LISTED ENTRIES:
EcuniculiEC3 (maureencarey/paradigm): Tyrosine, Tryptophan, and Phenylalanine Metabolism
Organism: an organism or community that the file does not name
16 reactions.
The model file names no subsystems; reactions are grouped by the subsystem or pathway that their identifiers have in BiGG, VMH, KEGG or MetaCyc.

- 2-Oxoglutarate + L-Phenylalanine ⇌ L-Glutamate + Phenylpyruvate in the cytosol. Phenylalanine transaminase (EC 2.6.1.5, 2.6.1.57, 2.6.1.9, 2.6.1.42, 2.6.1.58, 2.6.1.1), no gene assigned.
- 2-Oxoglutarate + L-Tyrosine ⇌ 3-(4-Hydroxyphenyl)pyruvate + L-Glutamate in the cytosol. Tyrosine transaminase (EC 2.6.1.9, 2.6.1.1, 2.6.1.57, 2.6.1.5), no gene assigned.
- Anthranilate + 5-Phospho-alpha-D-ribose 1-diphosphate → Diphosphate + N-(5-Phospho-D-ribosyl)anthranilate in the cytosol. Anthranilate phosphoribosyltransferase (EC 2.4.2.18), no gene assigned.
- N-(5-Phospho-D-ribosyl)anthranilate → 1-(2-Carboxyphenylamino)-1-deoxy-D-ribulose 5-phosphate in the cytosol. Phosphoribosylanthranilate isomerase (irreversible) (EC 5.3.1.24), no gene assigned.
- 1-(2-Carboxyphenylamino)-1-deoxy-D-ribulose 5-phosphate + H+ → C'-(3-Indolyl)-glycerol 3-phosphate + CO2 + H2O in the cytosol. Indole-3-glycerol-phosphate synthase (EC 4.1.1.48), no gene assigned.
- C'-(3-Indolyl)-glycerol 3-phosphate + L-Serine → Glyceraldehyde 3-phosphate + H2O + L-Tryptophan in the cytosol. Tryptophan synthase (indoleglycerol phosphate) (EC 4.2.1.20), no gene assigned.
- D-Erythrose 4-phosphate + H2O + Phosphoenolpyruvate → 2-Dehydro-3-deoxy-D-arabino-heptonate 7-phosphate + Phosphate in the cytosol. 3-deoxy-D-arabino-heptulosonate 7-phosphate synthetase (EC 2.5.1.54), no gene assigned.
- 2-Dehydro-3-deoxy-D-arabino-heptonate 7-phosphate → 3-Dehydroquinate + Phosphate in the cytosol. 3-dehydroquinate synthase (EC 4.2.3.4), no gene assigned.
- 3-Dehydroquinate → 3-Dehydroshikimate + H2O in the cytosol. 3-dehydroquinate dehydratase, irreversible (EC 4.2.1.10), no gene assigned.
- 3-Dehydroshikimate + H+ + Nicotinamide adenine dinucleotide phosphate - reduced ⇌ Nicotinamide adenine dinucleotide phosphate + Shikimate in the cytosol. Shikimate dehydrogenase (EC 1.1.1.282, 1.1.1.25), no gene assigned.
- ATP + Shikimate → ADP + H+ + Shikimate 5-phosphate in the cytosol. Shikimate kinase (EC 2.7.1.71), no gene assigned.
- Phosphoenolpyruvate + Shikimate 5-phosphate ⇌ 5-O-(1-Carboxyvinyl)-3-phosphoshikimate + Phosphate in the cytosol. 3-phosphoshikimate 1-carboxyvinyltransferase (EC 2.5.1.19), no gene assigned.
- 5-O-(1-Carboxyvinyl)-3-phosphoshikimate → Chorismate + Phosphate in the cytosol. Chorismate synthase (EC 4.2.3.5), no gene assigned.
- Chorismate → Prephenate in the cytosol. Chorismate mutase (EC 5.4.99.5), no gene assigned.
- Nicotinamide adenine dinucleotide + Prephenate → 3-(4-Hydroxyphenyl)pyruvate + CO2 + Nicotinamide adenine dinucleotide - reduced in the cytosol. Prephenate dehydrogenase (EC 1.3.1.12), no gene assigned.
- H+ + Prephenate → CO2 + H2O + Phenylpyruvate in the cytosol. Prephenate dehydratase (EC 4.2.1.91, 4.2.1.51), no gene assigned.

TO DO: Identify every line above that includes the word "Tryptophan", and show those lines.

ANSWER BOX:
EcuniculiEC3 (maureencarey/paradigm): Tyrosine, Tryptophan, and Phenylalanine Metabolism
- C'-(3-Indolyl)-glycerol 3-phosphate + L-Serine → Glyceraldehyde 3-phosphate + H2O + L-Tryptophan in the cytosol. Tryptophan synthase (indoleglycerol phosphate) (EC 4.2.1.20), no gene assigned.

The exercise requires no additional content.